Problem requirements ▸
Present the data once more in exactly its original form.

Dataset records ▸
━━━━

AGORA 1.03 Bifidobacterium thermacidophilum subsp. thermacidophilum DSM 15837, a genome-scale metabolic model of Bifidobacterium thermacidophilum subsp. thermacidophilum DSM 15837: subsystems with one or two reactions

- 4-Hydroxybutanoate + NAD+ <-> H+ + NADH + Succinic semialdehyde in the cytosol. 4-Hydroxybutanoate:NAD+ oxidoreductase, encoded by g.239981.CDS.1753.
Subsystem: Butanoate metabolism

- 4-nitrophenyl phosphate(2-) + H2O -> H+ + phosphate + 4-Hydroxynitrobenzene, p-Nitrophenol in the cytosol. 4-Nitrophenyl phosphate phosphohydrolase, encoded by g.239981.CDS.880.
Subsystem: Aminobenzoate degradation

- acyl carrier protein + Acetyl-CoA <-> Acetyl-ACP + CoA in the cytosol. Acetyl Coenzyme A Acp Transacylase (EC 2.3.1.-, 2.3.1.179, 2.3.1.180), no gene assigned.
- acyl carrier protein + Malonyl-CoA <-> CoA + Malonyl-[acyl-carrier protein] in the cytosol. Malonyl Coenzyme A-Acp Transacylase (EC 2.3.1.-, 2.3.1.0, 2.3.1.39), no gene assigned.
Subsystem: Fatty acid oxidation

- 8-Amino-7-oxononanoate + S-Adenosyl-L-methionine <-> S-Adenosyl-4-methylthio-2-oxobutanoate + 7,8-Diaminononanoate in the cytosol. adenosylmethionine-8-amino-7-oxononanoate transaminase (EC 2.6.1.62), encoded by g.239981.CDS.1269 or g.239981.CDS.1761.
- Holocarboxylase (biotin covalent bound to Lys residue of apoC) + ATP + Bicarbonate -> ADP + Carboxybiotin-carboxyl-carrier protein + H+ + phosphate in the cytosol. biotin-carboxyl-carrier-protein:carbon-dioxide ligase (ADP-forming), encoded by (g.239981.CDS.458 or g.239981.CDS.944) and unknown gene and (g.239981.CDS.944 or g.239981.CDS.458) and unknown gene.
Subsystem: Biotin metabolism

- L-cysteinylglycine + H2O -> L-cysteine + Glycine in the cytosol. Alanyl Aminopeptidase (Cys-Gly) (EC 3.4.11.1, 3.4.11.2, 3.4.11.23), encoded by g.239981.CDS.284 or g.239981.CDS.1128.
Subsystem: Glutathione metabolism

- 2-Carboxy-2,5-dihydro-5-oxofuran-2-acetate + H+ -> 5-Oxo-4,5-dihydrofuran-2-acetate + CO2 in the cytosol. 4-carboxymuconolactone decarboxylase (EC 4.1.1.44), encoded by g.239981.CDS.140.
Subsystem: Benzoate degradation

- dTTP + D-Glucose 1-phosphate + H+ -> dTDP-glucose(2-) + Diphosphate in the cytosol. Glucose-1-Phosphate Thymidylyltransferase (EC 2.7.7.24), encoded by g.239981.CDS.1428.
- dTDP-glucose(2-) -> dTDP-4-dehydro-6-deoxy-alpha-D-glucose(2-) + H2O in the cytosol. DTDPglucose 4, 6-Dehydratase (EC 4.2.1.46), encoded by g.239981.CDS.1593.
Subsystem: Nucleotide sugar metabolism

- D-Galactarate -> 5-Dehydro-4-deoxy-D-glucarate + H2O in the cytosol. galactarate dehydratase (EC 4.2.1.42), encoded by g.239981.CDS.1593.
Subsystem: Ascorbate and aldarate metabolism

- L-Glutamyl-tRNA(Glu) + H+ + NADPH -> L-Glutamate 1-semialdehyde + NADP+ + tRNA (Glu) in the cytosol. glutamyl-tRNA reductase (EC 1.2.1.70), no gene assigned.
- ATP + L-glutamate(1-) + tRNA (Glu) -> AMP + L-Glutamyl-tRNA(Glu) + Diphosphate in the cytosol. Glutamyl-tRNA synthetase (EC 6.1.1, 6.1.1.17, 6.1.1.24), encoded by g.239981.CDS.1101.
Subsystem: tRNA Charging

- GTP + H2O -> 7,8-dihydroneopterin 3-triphosphate(4-) + Formate + H+ in the cytosol. GTP Cyclohydrolase I (EC 3.5.4.16), encoded by g.239981.CDS.180.
Subsystem: Tetrahydrobiopterin metabolism

- CO2 + H2O <-> H+ + Bicarbonate in the cytosol. Carboxylic Acid Dissociation, encoded by g.239981.CDS.1270 or g.239981.CDS.1817.
- H2O + triphosphate(5-) -> H+ + phosphate + Diphosphate in the cytosol. Inorganic Triphosphatase (EC 3.6.1.25), no gene assigned.
Subsystem: Miscellaneous

- GT1b + H2O -> N-acetylneuraminate + GD1b in the cytosol. Sialidase, Cytosol (Neu2), encoded by g.239981.CDS.1043 or g.239981.CDS.1311.
Subsystem: O-Glycan degradation

- H2O + Diphosphate -> H+ + 2 phosphate in the cytosol. Inorganic Diphosphatase (EC 3.6.1.1), encoded by g.239981.CDS.640.
Subsystem: Oxidative phosphorylation

- NAD+ + All-trans-Retinol <-> H+ + NADH + All-trans-Retinal in the cytosol. Retinol Dehydrogenase (All-Trans) (EC 1.1.1.1, 1.1.1.105), encoded by g.239981.CDS.254.
Subsystem: Vitamin A metabolism

- ATP + Lipoate <-> lipoyl-AMP(1-) + Diphosphate in the cytosol. RE1944 (EC 2.7.7.63, 6.3.1.20), encoded by g.239981.CDS.1230.
Subsystem: Lipoate metabolism

- Selenohomocysteine + L-serine -> H2O + Selenocystathionine in the cytosol. Selanocystathionine Beta-Synthase (EC 4.2.1.22), encoded by g.239981.CDS.485.
Subsystem: Selenoamino acid metabolism

- Hydrogen peroxide + Reduced thioredoxin -> 2 H2O + Oxidized thioredoxin in the cytosol. hydrogen peroxide reductase (thioredoxin) (EC 1.11.1.15, 1.11.1.16), encoded by g.239981.CDS.1551.
Subsystem: ROS detoxification

- H+ + NADPH + Oxidized thioredoxin <-> NADP+ + Reduced thioredoxin in the cytosol. Thioredoxin reductase (EC 1.8.1.9), encoded by g.239981.CDS.1306.
- 2 Reduced glutathione + thiosulfate(2-) <-> Oxidized glutathione + Hydrogen sulfide + Sulfite in the cytosol. Thiosulfate thiol sulfurtransferase, encoded by g.239981.CDS.642.
Subsystem: Sulfur metabolism

- NAD+ + 5beta-cholestane-3alpha,7alpha,26-triol <-> H+ + NADH + 3alpha,7alpha-dihydroxy-5beta-cholestan-26-al in the cytosol. Alcohol Dehydrogenase Bile Acid Biosynthesis, encoded by g.239981.CDS.254.
Subsystem: Bile acid synthesis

━━━━

Written solution ▸
AGORA 1.03 Bifidobacterium thermacidophilum subsp. thermacidophilum DSM 15837, a genome-scale metabolic model of Bifidobacterium thermacidophilum subsp. thermacidophilum DSM 15837: subsystems with one or two reactions

- 4-Hydroxybutanoate + NAD+ <-> H+ + NADH + Succinic semialdehyde in the cytosol. 4-Hydroxybutanoate:NAD+ oxidoreductase, encoded by g.239981.CDS.1753.
Subsystem: Butanoate metabolism

- 4-nitrophenyl phosphate(2-) + H2O -> H+ + phosphate + 4-Hydroxynitrobenzene, p-Nitrophenol in the cytosol. 4-Nitrophenyl phosphate phosphohydrolase, encoded by g.239981.CDS.880.
Subsystem: Aminobenzoate degradation

- acyl carrier protein + Acetyl-CoA <-> Acetyl-ACP + CoA in the cytosol. Acetyl Coenzyme A Acp Transacylase (EC 2.3.1.-, 2.3.1.179, 2.3.1.180), no gene assigned.
- acyl carrier protein + Malonyl-CoA <-> CoA + Malonyl-[acyl-carrier protein] in the cytosol. Malonyl Coenzyme A-Acp Transacylase (EC 2.3.1.-, 2.3.1.0, 2.3.1.39), no gene assigned.
Subsystem: Fatty acid oxidation

- 8-Amino-7-oxononanoate + S-Adenosyl-L-methionine <-> S-Adenosyl-4-methylthio-2-oxobutanoate + 7,8-Diaminononanoate in the cytosol. adenosylmethionine-8-amino-7-oxononanoate transaminase (EC 2.6.1.62), encoded by g.239981.CDS.1269 or g.239981.CDS.1761.
- Holocarboxylase (biotin covalent bound to Lys residue of apoC) + ATP + Bicarbonate -> ADP + Carboxybiotin-carboxyl-carrier protein + H+ + phosphate in the cytosol. biotin-carboxyl-carrier-protein:carbon-dioxide ligase (ADP-forming), encoded by (g.239981.CDS.458 or g.239981.CDS.944) and unknown gene and (g.239981.CDS.944 or g.239981.CDS.458) and unknown gene.
Subsystem: Biotin metabolism

- L-cysteinylglycine + H2O -> L-cysteine + Glycine in the cytosol. Alanyl Aminopeptidase (Cys-Gly) (EC 3.4.11.1, 3.4.11.2, 3.4.11.23), encoded by g.239981.CDS.284 or g.239981.CDS.1128.
Subsystem: Glutathione metabolism

- 2-Carboxy-2,5-dihydro-5-oxofuran-2-acetate + H+ -> 5-Oxo-4,5-dihydrofuran-2-acetate + CO2 in the cytosol. 4-carboxymuconolactone decarboxylase (EC 4.1.1.44), encoded by g.239981.CDS.140.
Subsystem: Benzoate degradation

- dTTP + D-Glucose 1-phosphate + H+ -> dTDP-glucose(2-) + Diphosphate in the cytosol. Glucose-1-Phosphate Thymidylyltransferase (EC 2.7.7.24), encoded by g.239981.CDS.1428.
- dTDP-glucose(2-) -> dTDP-4-dehydro-6-deoxy-alpha-D-glucose(2-) + H2O in the cytosol. DTDPglucose 4, 6-Dehydratase (EC 4.2.1.46), encoded by g.239981.CDS.1593.
Subsystem: Nucleotide sugar metabolism

- D-Galactarate -> 5-Dehydro-4-deoxy-D-glucarate + H2O in the cytosol. galactarate dehydratase (EC 4.2.1.42), encoded by g.239981.CDS.1593.
Subsystem: Ascorbate and aldarate metabolism

- L-Glutamyl-tRNA(Glu) + H+ + NADPH -> L-Glutamate 1-semialdehyde + NADP+ + tRNA (Glu) in the cytosol. glutamyl-tRNA reductase (EC 1.2.1.70), no gene assigned.
- ATP + L-glutamate(1-) + tRNA (Glu) -> AMP + L-Glutamyl-tRNA(Glu) + Diphosphate in the cytosol. Glutamyl-tRNA synthetase (EC 6.1.1, 6.1.1.17, 6.1.1.24), encoded by g.239981.CDS.1101.
Subsystem: tRNA Charging

- GTP + H2O -> 7,8-dihydroneopterin 3-triphosphate(4-) + Formate + H+ in the cytosol. GTP Cyclohydrolase I (EC 3.5.4.16), encoded by g.239981.CDS.180.
Subsystem: Tetrahydrobiopterin metabolism

- CO2 + H2O <-> H+ + Bicarbonate in the cytosol. Carboxylic Acid Dissociation, encoded by g.239981.CDS.1270 or g.239981.CDS.1817.
- H2O + triphosphate(5-) -> H+ + phosphate + Diphosphate in the cytosol. Inorganic Triphosphatase (EC 3.6.1.25), no gene assigned.
Subsystem: Miscellaneous

- GT1b + H2O -> N-acetylneuraminate + GD1b in the cytosol. Sialidase, Cytosol (Neu2), encoded by g.239981.CDS.1043 or g.239981.CDS.1311.
Subsystem: O-Glycan degradation

- H2O + Diphosphate -> H+ + 2 phosphate in the cytosol. Inorganic Diphosphatase (EC 3.6.1.1), encoded by g.239981.CDS.640.
Subsystem: Oxidative phosphorylation

- NAD+ + All-trans-Retinol <-> H+ + NADH + All-trans-Retinal in the cytosol. Retinol Dehydrogenase (All-Trans) (EC 1.1.1.1, 1.1.1.105), encoded by g.239981.CDS.254.
Subsystem: Vitamin A metabolism

- ATP + Lipoate <-> lipoyl-AMP(1-) + Diphosphate in the cytosol. RE1944 (EC 2.7.7.63, 6.3.1.20), encoded by g.239981.CDS.1230.
Subsystem: Lipoate metabolism

- Selenohomocysteine + L-serine -> H2O + Selenocystathionine in the cytosol. Selanocystathionine Beta-Synthase (EC 4.2.1.22), encoded by g.239981.CDS.485.
Subsystem: Selenoamino acid metabolism

- Hydrogen peroxide + Reduced thioredoxin -> 2 H2O + Oxidized thioredoxin in the cytosol. hydrogen peroxide reductase (thioredoxin) (EC 1.11.1.15, 1.11.1.16), encoded by g.239981.CDS.1551.
Subsystem: ROS detoxification

- H+ + NADPH + Oxidized thioredoxin <-> NADP+ + Reduced thioredoxin in the cytosol. Thioredoxin reductase (EC 1.8.1.9), encoded by g.239981.CDS.1306.
- 2 Reduced glutathione + thiosulfate(2-) <-> Oxidized glutathione + Hydrogen sulfide + Sulfite in the cytosol. Thiosulfate thiol sulfurtransferase, encoded by g.239981.CDS.642.
Subsystem: Sulfur metabolism

- NAD+ + 5beta-cholestane-3alpha,7alpha,26-triol <-> H+ + NADH + 3alpha,7alpha-dihydroxy-5beta-cholestan-26-al in the cytosol. Alcohol Dehydrogenase Bile Acid Biosynthesis, encoded by g.239981.CDS.254.
Subsystem: Bile acid synthesis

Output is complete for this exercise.